Schon: Das ist ein komplizierter Prozess über mehr als 1.000 Jahre. Man ist sich fremd geworden: Die Sprachen haben sich auseinanderentwickelt, die Theologien ebenfalls, die jeweiligen eigenen Akzente haben zugenommen. Das alles wäre an sich noch kein Problem. Es ist nur leider nicht gelungen, sich darüber auszutauschen, die Entwicklungen der jeweils anderen Seite wahrzunehmen und richtig zu verstehen. So sind die Kirchen in eine Sprachlosigkeit gekommen, aus der sich Entfremdung und Spaltung entwickelten. Und die politische Trennung durch den eisernen Vorhang hat ihr Übriges dazu getan.
Frage: Wie ist denn der Stand der Ökumene mit den Ostkirchen heute?
Schon: Die Ökumene ist auf vielen Ebenen schon viel dynamischer als noch vor 20 oder 30 Jahren. Es gibt inzwischen sehr viele Bereiche, in denen man sich begegnet. Kurzum: Die Kommunikation hat zugenommen und damit auch das Wissen um die gegenseitigen Standpunkte.

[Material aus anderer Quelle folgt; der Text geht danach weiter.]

Column: 41698_2026_1278_MOESM3_ESM.xlsx-Supplementary_Table_8-Gene_name
Genes (1643): TBPL1, FTL, ORC6, PCBP1, SCAND1, IGFBP4, FH, ASS1, PTMA, AGPAT5, SRP9, INTS15, NME2, UBA52, SELENOS, PTTG1, RPL37A, UBE2N, RPL13, SNX12, HS6ST1, FAM167A, RAB5IF, YWHAH, LUC7L3, MAN1A1, HNRNPK, HOXC4, TRAP1, DNTTIP2, NAB2, NR2F6, BRIX1, PRDX6, SLC38A1, UQCRFS1, NDFIP1, TSC22D1, FTSJ3, TCEAL8, RETREG2, GGA2, CCT6A, NPY, SQLE, TMEM41A, CSNK1A1, MAT2A, ANAPC13, EPRS1, PSMD14, CDK5R2, NUCKS1, MANBAL, FEM1B, KCNK3, XPO7, PDCD2, FTH1, MPLKIP, CALM3, ENO1, RNF167, BTG1, CISD1, PPIA, FAU, ID1, BLOC1S4, MCTS1, PLPBP, DPM3, TMEM60, CDK4, IER5L, CHPF, GTF2H5, B4GAT1, MAPRE1, MRPL45, PSMA7, RAB5C, UQCR10, PSMD12, PPAT, ICAM2, CAND1, BMI1, SAMD1, KGD4, PARP1, METTL2A, B3GNT2, C11orf98, SCARB2, VPS25, DNTTIP1, WDR77, CKAP5, EGR1, ARV1, UQCRC2, UBE2Q1, RPL18A, CHRNA5, BRAT1, PRDX3, TMED7, YTHDF1, GPX7, XBP1, SLC39A6, ATRAID, PSMB4, PELO, SLIRP, H1-0, NDC1, ZCCHC3, SLC25A33, DEK, WDR45B, MRPS14, TMEM248, DPM1, SOX18, COPG1, FIS1, MRPS21, TOMM5, ATP5PF, SOX12, SND1, EIF3J, KIF5B, HNRNPDL, UQCC4, CD320, GNAS, AUP1, MAP2K2, GNB2, MT-CO2, P4HB, UTP3, EIF1AX, ZNF581, CYSTM1, SHC1, RPL31, TMEM250, COA3, NSL1, BOLA1, SSR2, ATP5F1A, BAX, ADIPOR2, MYCN, NCAPG, ANKRD40, VAT1, SEPTIN2, REXO2, TNPO1, ADAM10, THAP12, ACTB, PDXP, RPS3A, CKB, NXT1, NSMCE3, H2BC12, NGDN, RPL7, NDUFA13, RPS8, DUT, MARCHF4, BAALC, REXO4, BAG3, PTDSS1, ZDHHC7, NUP50, LARP4B, SGTA, SPCS2, RPE, UBFD1, COQ9, FASN, TIMM9, SLC5A6, YWHAE, SLC35G2, CSNK1G2, RPL17, DHPS, FSD1, GDI2, ELAVL1, MESD, HNRNPH3, UBE2J1, DHX36, MCRS1, SSR1, ZMIZ1, LYL1, TFAP2B, FIBP, MRPL14, DDX17, TIMM17A, NDST1, KDELR2, PROX1, TPGS1, PPP2CB, C19orf53, PLOD1, LSM10, STARD7, MPV17L2, CIAO2B, SLC30A1, STUB1, EMC4, CTNNAL1, CCT3, SCG3, GID8, MRPL16, AHCY, RUVBL2, DNAJB6, SRP68, MRPS26, MRPL44, TCAF1, EMC8, TMEM147, RPS14, MRPS15, WSB2, RAB8A, CEBPZ, ARL6, SEC62, HTATSF1, MGME1, CHCHD2, TUBB, SNRPD3, POLR1C, PDCD6, ADGRA3, ISCA1, HIKESHI, RPSA, PTTG1IP, HNRNPUL1, RAB14, NAT14, DESI1, UQCR11, MAD2L1, GOT1, TIMM13, SCD, NUCLEOLIN, ARPC5L, RRN3, MXRA7, HAPSTR1, YTHDF2, ESYT1, EEF2, MZT1, PPIF, UCK2, SAMM50, COQ5, TSPO, ADAMTS19, CCT7, GNAI3, ANAPC16, PARK7, SGCB, ID3, EOLA2, EFTUD2, TIMM44, GMNN, HACL2, NUP205, C5orf15, RPL35A, SNX5, TRIB2, CACNG4, RBM3, IDH2, RPS2, RSL24D1, PLXNA1, PPP1R15B, NAA50, MRPL36, PFKM, CDCA8, PRELID3B, PSMD4, PRDX1, TMOD3, SF3B4, STMN2, UBAC1, DDX49, PRELID1, RAD23B, MIA3, TKT, PI4K2A, GPAT4, EIF2S2, PAQR4, USP12, GTF3C5, DEGS1, SNX17, SRSF9, MTPN, NAP1L4, ATP5F1E, PTRH2, CRKL, RTCA, SLC7A1, LIG3, GTF2F2, MNAT1, APH1A, HAND2, AKIRIN1, GTSE1, MICU1, MRPS31, ABT1, NDUFB7, RTN2, CCND1, YME1L1, DAP, RPL19, ATP6V1F, PCNP, DAP3, TMEM9, PCBD1, SRSF6, DDX23, DDA1, BLOC1S2, NME1, TMX4, ATP5MC2, GSTP1, GAL, FAHD1, SNF8, TMED9, NDUFAF4, PAPOLA, RTL1, ECI1, DPH7, VGF, PHB2, MRPL58, FBXL15, SLC30A9, L3MBTL2, H2AZ1, UBE2K, UTP4, TBCC, MRPL12, SLC1A5, PRKDC, CAMLG, RCOR2, FAM32A, PABPC1, SRSF8, MRFAP1, FKBP4, DDX24, NDUFC2, SORD, ABCF2, MLLT11, PPP2CA, AP3S2, CDC42EP3, LRRC8A, RPL36AL, HSPA5, ASF1B, NCAM1, TERF2, TIMM29, PPP5C, LIMD2, EEF1A2, LYN, H3-3A, SSU72, TSPAN3, HNRNPF, MPC2, HIGD1A, NOLC1, UBA2, CARHSP1, KLHDC3, RACGAP1, RCC1L, TARDBP, DCTN5, GPX3, SLC71A1, PSME3, RNF114, DMAC1, CCDC47, H2AX, ROMO1, CYB5R3, GDE1, ZC3H18, MRPL3, STOM, CBX3, ATG4B, UBL4A, UBB, SV2A, GLO1, METAP2, RNF113A, FUNDC2, CLPTM1, RTN3, EMG1, LEPROTL1, CAPRIN1, MAP1B, EXOSC4, SAR1A, INA, SRA1, MREG, FAIM2, SLC39A3, ACAT1, NT5C, UTP25, GPI, GATA3, UQCRH, URM1, LTAP1, PSMC1, KCNJ8, NCLN, POLR1D, ARL6IP1, HMOX2, METRN, RGS16, PPP1R11, RPS7, UBE2V1, LEMD2, PSMD10, ZNF207, RPL27A, SUPV3L1, ERGIC3, B4GALT5, ASF1A, BTG3, PRADC1, DNAJC12, MCL1, NT5DC2, TUBB3, ATP6V1D, EMC6, CCNI, FADD, CHCHD1, CIAPIN1, ARHGAP11A, SRSF1, LSG1, MT-ATP8, NDUFB5, GLRX5, KIF20A, SNAPIN, ERP29, FHL1, PCIF1, ANAPC7, C15orf61, SLC2A4RG, NPM1, MRPL50, ZNF593, CMTR1, DIPK1B, MRPS18A, HSP90AA1, MFSD12, SF3A1, XRN2, GNB1, RBM18, GTF3A, SPDL1, RPLP1, ZNF622, OSTC, VPS29, DPCD, FASTKD4, FBL, HIRA, EIF4B, CLPTM1L, COX6A1, WDR74, AQR, NUP210, DCTN3, PRMT6, MAD2L1BP, CRELD2, BTF3L4, TWIST1, SPRY2, ARF3, SF3B1, EGLN2, POP7, RBM28, HSBP1, EZR, RPL41, SAR1B, SSBP4, HNRNPL, EBP, SMDT1, OCIAD1, SCARB1, MT-ND5, SLC25A4, TMEM129, SUB1, TM9SF3, NOP58, HSP90B1, BSG, PTOV1, CNOT7, ANAPC11, TMA16, EIF3K, AP1M1, NDUFA6, FNTA, C11orf24, HMGN3, IP6K2, TSR3, RSL1D1, BLMH, CLPX, PLK1, MCM5, DHCR7, MMP2, LYRM4, DLGAP5, EEF1G, SMARCA5, B2M, HNRNPA1, TIMM21, ARL6IP5, RSBN1L, CALU, CD164, FAM222A, MTFP1, CDKN1B, ORC5, DNAAF5, POP4, RALA, GALNT11, M6PR, RUVBL1, TUBB2A, ACOT13, ATP5F1B, OST4, OGFOD1, MRGBP, TRAF2, ERH, REEP5, FDX2, GET4, FMC1, TMX1, MRM2, ERGIC2, PHOX2B, DKK1, DNAJC1, ACBD6, GCC1, SMG5, RPL28, UCHL5, ETF1, SUPT16H, DAZAP1, RBMX, ZNF830, RAD23A, PAK1IP1, CNOT1, ALG2, RP9, CYGB, EPAS1, EIF3A, ITGB1, PWP2, AHCYL1, HMX1, C11orf58, SPG21, VARS1, ELOVL5, MRPL17, ARIH2, SEC11A, CYCS, PDAP1, THAP5, RPL5, TMEM167A, FJX1, HNRNPC, PNN, MRPL32, KDM1A, CMSS1, SUMO1, BUB3, IPO7, TDP2, GNL3, HNRNPH2, MED6, COPS6, PIGX, DOK4, OGDHL, SLC25A17, CHRNB2, UMPS, SERBP1, RET, RPL3, SNRPF, PGAM1, ZNF787, RPS6, YKT6, ZFR, RDH14, MRPL20, CFL1, RHOQ, KIF4A, COX4I1, MT-CO1, ATP5MF, ARPC3, HSPD1, ZMYND19, CBR1, TBCB, ADSS2, SF3B6, PSMB1, LRPAP1, EEF1E1, BOD1, ABCE1, TM2D2, ATP5PB, HERPUD1, CLNS1A, CTSC, MTDH, GNAI2, APLNR, NOP10, CENPF, LAGE3, DYNLL2, CDC34, TIMMDC1, MT-ATP6, ILF2, RAE1, VPS39, LRFN4, CHRNA3, ANAPC1, EEF1A1, EIF2AK1, PSAT1, SCCPDH, SLC10A4, COASY, SENP2, SARAF, NEFL, CUEDC2, LMO4, C3orf38, FAM241B, CORO1C, IER3IP1, GRPEL1, RFC4, POLDIP2, CDH2, IGF2BP3, C9orf78, CENPB, CYP51A1, HACD3, RPS16, FXYD6, PCMT1, CANT1, PRCC, CNBP, MRTO4, GEMIN7, KARS1, ARPC1A, TUBA1B, CAB39, AURKAIP1, CCNA2, LOC112694756, PDIA3, KPNA3, XPO6, RHOG, KBTBD2, SKA2, MLXIP, HPCAL1, DHX40, NAA20, PXMP2, QDPR, STAC, MRM3, ARF5, NOL11, RAB9A, GRSF1, INTS11, MTA1, SMIM15, MT-ND4, RPS24, CHST14, RBBP4, EID1, HMGB1, TACO1, COPS9, ATP6V0C, TSFM, RBM42, EIF4A1, SH2B3, SIGMAR1, TMEM108, GARS1, FAM216A, NELFB, ITM2B, MORF4L2, STMN1, RHOA, DHCR24, HSPA1B, CCDC127, NDUFB4, U2SURP, NSG2, MGP, TMED10, MRPS35, NALF1, FADS1, TACC3, CD248, SPTSSA, NACA, RBM22, AP5M1, BEX1, FDX1, STARD3NL, VKORC1, PSMB5, MRPS30, AREL1, RTF1, AGPAT2, MYDGF, DDX18, EIF4G2, RNF7, KCTD3, CADM1, NUBP2, SKIC8, RAB35, RHOB, RAMAC, TKFC, SAPCD2, THAP11, GHITM, LGALS3, ZNF629, CERK, ALCAM, NDUFA2, CDC23, DNAJC9, SUMO2, SEC22B, PKM, HAND1, C1QBP, CDV3, SLC25A3, PPP2R1A, SRXN1, RPS4X, PIP4K2B, TOR1B, VOPP1, TXNL1, CDR2, MRPL10, CHCHD3, PRMT1, FCF1, PGD, FBXO8, RPS25, LSM1, FEN1, H2AC25, CPLX2, TXN, PA2G4, CRLS1, FAM181B, PMAIP1, IRF2BP1, RAB33A, IER3, RPS19, EIF2B1, SLC39A14, SQSTM1, EIF4E, ST13, R3HCC1, RPL4, UBE2I, L1CAM, BCKDHA, PCOLCE2, MYO1B, RPUSD4, BNIP3, SETD3, PFDN1, RGS5, RPN2, PSME3IP1, MRPL23, HEBP2, NSA2, PRKCE, SNRPE, CDK9, B3GALT6, ARHGDIA, PHYHIPL, ATP1A1, IRAK1, VDAC3, TRIM24, IPO9, MRPS17, TPT1, SNU13, FLAD1, CS, UBE2V2, ASCL1, THAP4, CD2BP2, DTD1, SEPTIN7, ATP1B3, KDM2A, BZW1, NOAZFP, RPL18, MRPL27, SYT11, TSR1, PRR7, DTYMK, RSRC2, CD276, PRSS3, VIP, UBE2J2, LASP1NB, TRAPPC3, LUM, GSPT1, ATG101, NIP7, MT-CYB, MCRIP1, TUBA1A, SMIM7, ZMAT2, DYNLT1, INSM2, UBA1, NDUFA5, SELENOF, EIF6, RPL21, INAFM2, CCNC, KCTD5, ARHGDIG, GSTO1, IFI27L2, DCUN1D5, GON7, RRAGA, BMS1, CTSB, TTLL12, IRF2BP2, CHKA, WBP11, SNX19, STAU1, DNAJB9, KIFC1, TFDP1, LIN28B, CXXC5, ITGB5, SLC16A1, DUSP1, CNPY3, YWHAG, MARCKS, SEPTIN11, TAB1, HMGB3, RAB2A, LBR, DEXI, URB1, PSMG3, ISOC1, PNO1, GYG1, EMILIN1, PNRC1, WDR3, LLPH, RPS21, CENPA, FARSA, RPS27A, TDG, BLZF1, IER5, PPDPF, SF3B3, TMEM259, ARPC5, LAMP5, ORMDL1, BCAS2, TMEM106C, FOXK2, CHGB, GINS2, ARMC1, SMIM12, PHOX2A, BOP1, PPIL1, BTBD1, EPDR1, ERCC1, DNAJB1, ITFG1, TOR3A, IFNGR2, RAB22A, RPL15, SERPINH1, MED27, BTF3, ENSA, MRPL43, RPL36, NDUFS6, SARS1, AP2B1, TRIM14, MTSS2, UBE2D2, DERL1, YAE1, SMCO4, RAB3C, CDK16, PFN1, ARL4D, MRPL40, MAPK1IP1L, OTULINL, CDC20, SAE1, ELAVL3, COX7C, GGNBP2, INO80C, ILF3, RPL32, RPL7A, UBE2H, TRIR, PDIA6, PYCR1, CIAO2A, NAA15, PDRG1, DHX15, SMIM10L1, RPL26, KHSRP, HS3ST2, INSIG1, ACTN1, ABHD12, CBX4, GOLT1B, EIF5A, TMEM115, DUSP3, BAZ1B, GRWD1, ISL1, MCM2, UBE2D3, PBK, NOP56, TIMM23, SLC30A5, DOLK, BRMS1, SRM, CISD3, GCN1, ITM2C, COPS2, PDS5A, MGAT2, FSCN1, SHF, PWP1, XXYLT1, LSM4, TOMM7, NEFM, SF3B5, SUPT6H, PSPC1, COPE, CNIH1, DLK1, PIGU, MRPL46, SMARCC1, MICOS13, OLFM1, IRF2BPL, LYPLA2, HSD17B12, NRCAM, NAA25, HSP90AB1, JUNB, LRRC59, TMEM126B, BLTP2, RPS11, MAEA, RPL10, TIPRL, NMD3, MRPL38, HMGN4, SC5D, RPL34, F8A1, PRC1, NDUFS4, SLC9D1, CSTF1, YWHAQ, GDI1, KLF16, PACC1, FN3KRP, FAM174C, NUP133, USP10, AGFG1, MFAP1, TRAF4, ATP5IF1, TMBIM6, APEX1, EIF2B2, NAP1L1, CSTB, H3-3B, SLC25A39, GORASP2, PRRT4, C11orf96, TUBG1, CFAP97, MBTPS1, MRPL4, SLC35B2, RABL6, SUPT4H1, SGO2, MT-ND2, PRSS12, TPBGL, CKAP4, RNF26, SCHIP1, HDAC2, RPL24, SURF4, GEMIN6, SAP30BP, UCKL1, NIFK, TXNRD1, SKP1, DPM2, POLR1F, NUDCD3, PCBP2, METTL9, TWF2, CHGA, SRP19, ENPP2, UCHL1, NIPSNAP1, ABCB1, E2F1, RRP15, GNG4, TRIP13, SCAF1, ZNF580, YY1, MPST, MRPL47, SNRPB2, HSPA8, KHDRBS1, KATNB1, SDHA, COXFA4, AIMP2, PGP, POLR3H, RAP1B, RPP25, ATCAY, RAB7A, LGR5, SEPHS1, RPL8, HMGB2, E2F4, YBX1, ABRAXAS2, SRP72, TOMM70, FAF2, MRPL9, LMNB2, SART3, RPL12, HADHA, NUDT3, FAM163A, MARCHF11, CAPZB, USF2, NUP188, AFF4, CCT8, TUBB4B, TOR1A, REXO1, CEP55, PPP4C, SMN1, IGFBPL1, RBM8A, DUSP6, GNG11, RPLP2, RAC1, MRPS24, TMEM70, HADHB, NDUFA8, BCCIP, LYPLA1, RTL8C, ANP32A, IGFBP2, CHCHD10, ANKRD54, CSNK2B, S100A6, ADRA2C, NPM3, ZNF22, RECQL, TARS1, DCTPP1, C1orf21, SPPL3, PSMD7, EIF4EBP1, RNF187, RCOR1, CLIC4, SFRP1, TOMM20, JAGN1, TIMP2, GAPDH, PGAM2, ZNF503, APP, TM9SF2, MARS1, EXT1, MRPL15, DR1, NUS1, NDUFAF8, RBM4, TUBB6, MAGOH, NDUFB11, XTBD1, CDK2AP1, UBE2Z, SPIN1, TAF7, PSMA6, PAGR1, DHX9, NEFH, NDUFAF2, RAB1B, DDIAS, RAN, CDC5L, PODXL2, BAMBI, MLX, HSF1, SDHAF3, TMSB10, ACLY, PSMD3, FARP1, CHTOP, RPL13A, CDT1, SLIT3, PLEKHO1, SLC25A44, SART1, TPM4, UBE2O, AGGF1, SF3A2, NSUN2, SLX9, YARS1, MRPL34, RANBP6, RPL38, KIF3B, RTN4, RPL23, RTCB, COA4, PNMA1, ATP5PD, WDR5, RERG, NCBP2AS2, TMEM242, RPL39, SOX4, BANF1, ANP32B, SNX7, UBALD2, SELENOK, SDF4, TPR, CAMK2N1, COPB2, VASH1, ELK3, CBX5, RDH11, MT-ND4L, GALNT2, JTB, RNF4, UQCC5, LONP1, RRS1, PPP1CB, QPRT, CCT4, DUSP12, MSANTD3, SCO2, TCF3, TRMT10C, MUL1, EID2, SRPRA, FOXM1, ALDH7A1, NCOA4, ETV5, ANXA5, TOMM22, MRPS12, KLHL9, DYNLRB1, SRSF3, PTPRN, DDX39A, SELENOT, MT-ND1, CALM1, SHD, GTF2F1, UBQLN2, CFAP20, PPP1R10, IST1, SDF2L1, EIF3G, ALKBH7, SCG2, MT-ND3, ATP6V0E1, DUSP4, EIF1B, EEF1B2, TOP2A, SUGT1, SIAH2, EIF1, RFC3, PYGO2, RPA3, ARL2BP, RTF2, SRSF2, GOLM1, TBC1D9, DNAJA2, MED28, PMVK, ALDOA, PDCD2L, RPS13, TFPI2, SPINDOC, OAZ2, THY1, ARF1, COX5A, FAM3C, MAIP1, PEG10, PPM1G, HSPA13, FAF1, BFAR, RWDD1, LAPTM4A, AP1S1, C14orf119, UBE2R2, RBM14, BCAT1, S100A11, RPL6, ASNSD1, RCC2, MCM7, HSPA4, RPS17, EMC2, PREB, PTGER2, NCOA5, UBE3C, SRRD, CALM2, PDCD5, EIF5B, MT-CO3, UBE2S, TMED2, ASL, IQGAP1, ARL8A, VPS37B, PUDP, CTDNEP1, SMIM26, SDHAF1, DNAJA1, AATF, TFB2M, RAMP1, STIP1, PGK1, PLAA, RPL29, HINFP, CHMP5, CCDC102A, RNF25, PPP2R5C, SEPHS2, EIF3D, LGALS3BP, RNPS1, MLLT1, ELOF1, GNA12, TTC8, EDF1, JUND, MIF, TUFM, CACTIN, TRAF7, DLD, MRPS34, SNRPN, SLC61A1, RPA1, TRIM27, UNC13A, CDCA5, EIF4A3, ECD, PPP1CC, AHSA1, VPS72, DYNLL1, AASDHPPT, RPL27, ERP44, UFD1, LPGAT1, OSER1, TRUB2, CSK, MAB21L2, PRPF38A, PCID2, RBAK, UBE2T, ZNF358, MSMO1, RRP36, TPX2, APEH, TRIAP1, RPL10A, EEF1AKMT4, RPLP0, TIMM22, EXOC4, MKRN1, C6orf120, MRPL41, FUBP3, PPIB, SLC25A5, GATA2, GOT2, PCLAF, TXNDC5, DIAPH1, CMC2, SLC38A2, PEF1, GTPBP4, RACK1, SMIM30, SPCS3, SURF6, UBC, DBH, PHF5A, RAB11A, MRFAP1L1, ENDOG, WDR43, AAMP, TSPYL5, ETFB, CCDC85B, MED13, PPP6C, NRAS, RAB18, RPS27, CLIC1, PKN1, TXNIP, UBE2L3, PIMREG, MAGEF1, RAB1A, MICOS10, LGALS1, AP2S1, HSPA9, DKC1, SLC71A2, GTF3C4, LPCAT1, JPT1, MRPS23, COX6B1, HPS6, CDIPT, COPS5, PIM3, ARVCF, GLS, GABARAPL2, PDCD11, TMEM203, PIK3R4, GNAQ, SLC25A38, EIF3B, RPL35, RPL30, TMEM18, RPS3, PPCDC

Das gibt eine sehr gute Basis, um weiterzusuchen nach den Wegen zur Einheit.
Frage: Was haben Sie sich für die ersten Monate Ihrer Amtszeit vorgenommen?
Schon: Ich bin schon dabei, das Institut in die Orthodoxie hinein zu vernetzen, Gespräche zu führen, auch viel hinzuhören, wo in Ostkirchen Bedarf gesehen wird, wo es noch große Distanzen gibt, aber sich die Sichtweisen möglicherweise auch treffen können. Daraus werden sich hoffentlich bald konkrete Projekte ergeben.
Frage: Stößt das Institut denn auf Seiten der Orthodoxie schon auf ein größeres Interesse?
Schon: Das Institut wurde ja gerade erst gegründet. Es muss erst einmal bekannt werden. Aber in den Gesprächen, die ich bisher geführt habe — und das waren schon einige — bin ich auf sehr viel Interesse gestoßen. Es gab durchaus schon konkrete Vorschläge für eine Zusammenarbeit.
Frage: Wie ergänzen sich die Arbeit des Regensburger Ostkircheninstituts und des Johann Adam Möhler-Instituts für Ökumenik in Paderborn?
Schon: Das Möhler-Institut ist wesentlich größer angelegt und hat speziell die Ökumene im Blick. Es richtet sich aber auch an die Kirchen der Reformation, nicht nur die Ostkirchen. Wir als Ostkircheninstitut widmen uns nicht nur ökumenischen Fragestellungen. Es geht wie gesagt auch um ein Verständnis der Orthodoxie an sich, dessen wie sie sich entwickelt, wie sie sich ausdrückt. Nicht nur bei uns, sondern auch in der Orthodoxie entwickeln sich ganz neue theologische Ansätze. Das Ostkircheninstitut will also dazu beitragen, dass wir Katholiken auch sehen, was andere leisten und dass wir davon lernen.